Deuxièmement, il nous faut une meilleure coordination économique des projets déployés dans le cadre de la Nouvelle Route de la Soie. La Chine est parvenue à mettre en place des instruments majeurs pour soutenir financièrement l’initiative « Une Ceinture, une Route ». En plus de l’AIIB, qui dispose d’un capital considérable de 100 milliards de dollars, je pense au nombreux fonds d’investissements chinois récemment lancés et à la mobilisation active d’institutions financières existantes telles que Eximbank ou ICBC. De son côté, l’Europe dispose de leviers importants de financement, à commencer par la Banque Européenne d’Investissement (BEI) et le plan Junker de plus de 700 milliards de dollars, principalement fléché vers le développement des infrastructures énergétiques et numériques. La convergence de vues entre la Chine et l’Europe en faveur d’une croissance plus durable et plus dynamique devraient encourager les synergies économiques et financières, au travers de co-investissements institutionnels et de partenariats sectoriels structurés.

Troisièmement, il est devenu nécessaire d’améliorer la crédibilité, la légitimité et l’efficacité de la Nouvelle Route de la Soie en créant de nouveaux mécanismes de coopération politiques régionale et mondiale. Nous pourrions par exemple mettre en place un Secrétariat permanent de la Nouvelle Route de la Soie chargé de maintenir des contacts de haut niveau entre Pékin et Bruxelles. L’objectif d’une telle structure, co-présidée par la Chine et par l’Union européenne, permettrait de traiter à la racine les grandes questions financières ou commerciales et de répondre aux principales préoccupations de chacune des parties. Dans le cadre de réunions régulières, ce secrétariat permettrait, d’une part, de définir un agenda commun pour les vingt prochaines années et, d’autre part, d’articuler cet agenda sino-européen aux grandes questions mondiales. La France, l’un des premiers pays à avoir reconnu la République populaire de Chine, en 1964, et liée par une histoire commune avec la Chine, pourrait donner l’impulsion, au côté de l’Allemagne, à un tel mécanisme.

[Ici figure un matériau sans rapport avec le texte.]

L-histidine biosynthesis in Cerasicoccus arenae

Class: Amino-acid biosynthesis. Proteins placed by automatic annotation (unreviewed entries).

Sub-pathway: L-histidine from 5-phospho-alpha-D-ribose 1-diphosphate
Step 1 of 9: ATP phosphoribosyltransferase (EC 2.4.2.17). Genes: hisG (GCM10007047_10330, A0A8J3GDG6)
  1-(5-phospho-beta-D-ribosyl)-ATP + diphosphate = 5-phospho-alpha-D-ribose 1-diphosphate + ATP [RHEA:18473]
Step 3 of 9: phosphoribosyl-AMP cyclohydrolase (EC 3.5.4.19). Genes: GCM10007047_33390 (A0A8J3DN06)
  1-(5-phospho-beta-D-ribosyl)-5'-AMP + H2O = 1-(5-phospho-beta-D-ribosyl)-5-[(5-phospho-beta-D-ribosylamino)methylideneamino]imidazole-4-carboxamide [RHEA:20049]
Step 4 of 9: 1-(5-phosphoribosyl)-5-[(5-phosphoribosylamino)methylideneamino]imidazole-4-carboxamide isomerase (EC 5.3.1.16). Genes: hisA (GCM10007047_00260, A0A8J3GD78)
  1-(5-phospho-beta-D-ribosyl)-5-[(5-phospho-beta-D-ribosylamino)methylideneamino]imidazole-4-carboxamide = 5-[(5-phospho-1-deoxy-D-ribulos-1-ylimino)methylamino]-1-(5-phospho-beta-D-ribosyl)imidazole-4-carboxamide [RHEA:15469]
Step 5 of 9: imidazole glycerol-phosphate synthase (EC 4.3.2.10). Genes: hisF (GCM10007047_28060, A0A8J3DE17)
  5-[(5-phospho-1-deoxy-D-ribulos-1-ylimino)methylamino]-1-(5-phospho-beta-D-ribosyl)imidazole-4-carboxamide + L-glutamine = D-erythro-1-(imidazol-4-yl)glycerol 3-phosphate + 5-amino-1-(5-phospho-beta-D-ribosyl)imidazole-4-carboxamide + L-glutamate + H(+) [RHEA:24793]
Step 5 of 9: imidazole glycerol-phosphate synthase (EC 4.3.2.10); glutaminase (EC 3.5.1.2). Genes: hisH (GCM10007047_30150, A0A8J3DDM3)
  5-[(5-phospho-1-deoxy-D-ribulos-1-ylimino)methylamino]-1-(5-phospho-beta-D-ribosyl)imidazole-4-carboxamide + L-glutamine = D-erythro-1-(imidazol-4-yl)glycerol 3-phosphate + 5-amino-1-(5-phospho-beta-D-ribosyl)imidazole-4-carboxamide + L-glutamate + H(+) [RHEA:24793]
  L-glutamine + H2O = L-glutamate + NH4(+) [RHEA:15889]
Step 6 of 9: imidazoleglycerol-phosphate dehydratase (EC 4.2.1.19). Genes: hisB (GCM10007047_30140, A0A8J3GE18)
  D-erythro-1-(imidazol-4-yl)glycerol 3-phosphate = 3-(imidazol-4-yl)-2-oxopropyl phosphate + H2O [RHEA:11040]
Step 7 of 9: histidinol-phosphate transaminase (EC 2.6.1.9). Genes: hisC (GCM10007047_06880, A0A8J3GD36), hisC (GCM10007047_30130, A0A8J3GFD8)
  L-histidinol phosphate + 2-oxoglutarate = 3-(imidazol-4-yl)-2-oxopropyl phosphate + L-glutamate [RHEA:23744]
Step 8 of 9: histidinol-phosphatase (EC 3.1.3.15). Genes: GCM10007047_32020 (A0A8J3DIM8)
  L-histidinol phosphate + H2O = L-histidinol + phosphate [RHEA:14465]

Au cours des derniers mois, la Chine et l’Europe n’ont cessés de s’engager en faveur du multilatéralisme positionnant la Nouvelle Route de la Soie comme une alternative naturelle à l’isolationnisme et au protectionnisme.  A chacune des grandes questions du siècle, elle doit être en mesure d’apporter une réponse convaincante. Face aux radicalismes, elle est une promesse d’inclusion et de développement. Face au ralentissement économique, elle offre des perspectives de croissance grâce à l’ouverture de nouveaux débouchés. Mais nous devons aller plus loin : face aux enjeux environnementaux, numériques et diplomatiques : la Nouvelle Route de la Soie doit devenir un lieu de proposition et de concertation au travers d’initiatives ciblées comme la « Nouvelle Route de la Soie digitale », œuvrant à une régulation multilatérale d’internet, ou une « Nouvelle Route de la Soie écologique », poursuivant les efforts de la Conférence de Paris, signée en 2015, et favorisant les investissements durable, par exemple au travers d’obligations vertes.

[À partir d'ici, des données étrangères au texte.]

Organism: Haloarcula taiwanensis. Proteins placed by automatic annotation (unreviewed entries).

Sub-pathway: L-histidine from 5-phospho-alpha-D-ribose 1-diphosphate
Step 1 of 9: ATP phosphoribosyltransferase (EC 2.4.2.17). Genes: hisG (BVU17_00535, A0A2H4ZUD2)
  1-(5-phospho-beta-D-ribosyl)-ATP + diphosphate = 5-phospho-alpha-D-ribose 1-diphosphate + ATP [RHEA:18473]
Step 2 of 9: phosphoribosyl-ATP diphosphatase (EC 3.6.1.31). Genes: hisE (BVU17_13660, A0A2H5A199)
  1-(5-phospho-beta-D-ribosyl)-ATP + H2O = 1-(5-phospho-beta-D-ribosyl)-5'-AMP + diphosphate + H(+) [RHEA:22828]
Step 3 of 9: phosphoribosyl-AMP cyclohydrolase (EC 3.5.4.19). Genes: hisI (BVU17_14360, A0A2H5A1M7)
  1-(5-phospho-beta-D-ribosyl)-5'-AMP + H2O = 1-(5-phospho-beta-D-ribosyl)-5-[(5-phospho-beta-D-ribosylamino)methylideneamino]imidazole-4-carboxamide [RHEA:20049]
Step 4 of 9: 1-(5-phosphoribosyl)-5-[(5-phosphoribosylamino)methylideneamino]imidazole-4-carboxamide isomerase (EC 5.3.1.16). Genes: hisA (BVU17_14390, A0A2H5A2H7)
  1-(5-phospho-beta-D-ribosyl)-5-[(5-phospho-beta-D-ribosylamino)methylideneamino]imidazole-4-carboxamide = 5-[(5-phospho-1-deoxy-D-ribulos-1-ylimino)methylamino]-1-(5-phospho-beta-D-ribosyl)imidazole-4-carboxamide [RHEA:15469]
Step 5 of 9: imidazole glycerol-phosphate synthase (EC 4.3.2.10). Genes: hisF (BVU17_09590, A0A2H4ZZ41)
  5-[(5-phospho-1-deoxy-D-ribulos-1-ylimino)methylamino]-1-(5-phospho-beta-D-ribosyl)imidazole-4-carboxamide + L-glutamine = D-erythro-1-(imidazol-4-yl)glycerol 3-phosphate + 5-amino-1-(5-phospho-beta-D-ribosyl)imidazole-4-carboxamide + L-glutamate + H(+) [RHEA:24793]
Step 5 of 9: imidazole glycerol-phosphate synthase (EC 4.3.2.10); glutaminase (EC 3.5.1.2). Genes: hisH (BVU17_00360, A0A2H4ZUA5)
  5-[(5-phospho-1-deoxy-D-ribulos-1-ylimino)methylamino]-1-(5-phospho-beta-D-ribosyl)imidazole-4-carboxamide + L-glutamine = D-erythro-1-(imidazol-4-yl)glycerol 3-phosphate + 5-amino-1-(5-phospho-beta-D-ribosyl)imidazole-4-carboxamide + L-glutamate + H(+) [RHEA:24793]
  L-glutamine + H2O = L-glutamate + NH4(+) [RHEA:15889]
Step 6 of 9: imidazoleglycerol-phosphate dehydratase (EC 4.2.1.19). Genes: hisB (BVU17_14500, A0A2H5A1R9)
  D-erythro-1-(imidazol-4-yl)glycerol 3-phosphate = 3-(imidazol-4-yl)-2-oxopropyl phosphate + H2O [RHEA:11040]
Step 7 of 9: histidinol-phosphate transaminase (EC 2.6.1.9). Genes: hisC (BVU17_05430, A0A2H4ZX04)
  L-histidinol phosphate + 2-oxoglutarate = 3-(imidazol-4-yl)-2-oxopropyl phosphate + L-glutamate [RHEA:23744]
Step 8 of 9: histidinol-phosphatase (EC 3.1.3.15). Genes: BVU17_01030 (A0A2H4ZUN1)
  L-histidinol phosphate + H2O = L-histidinol + phosphate [RHEA:14465]
Step 9 of 9: histidinol dehydrogenase (EC 1.1.1.23). Genes: hisD (BVU17_04965, A0A2H4ZWR9)
  L-histidinol + 2 NAD(+) + H2O = L-histidine + 2 NADH + 3 H(+) [RHEA:20641]

Pathway: L-histidine biosynthesis (amino-acid biosynthesis) in Haloarcula taiwanensis.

Les prochains mois seront propices à l’approfondissement des discussions sino-européennes sur la Nouvelle Route de la Soie. A la veille des élections européennes, qui se tiendront en mai 2019, nous avons tout intérêt à initier une nouvelle relation en faisant de la Nouvelle Route de la Soie le lieu d’une coopération plus étroite et plus efficace. Sachons saisir cette chance pour l’avenir de la paix et l’invention d’une mondialisation plus stable.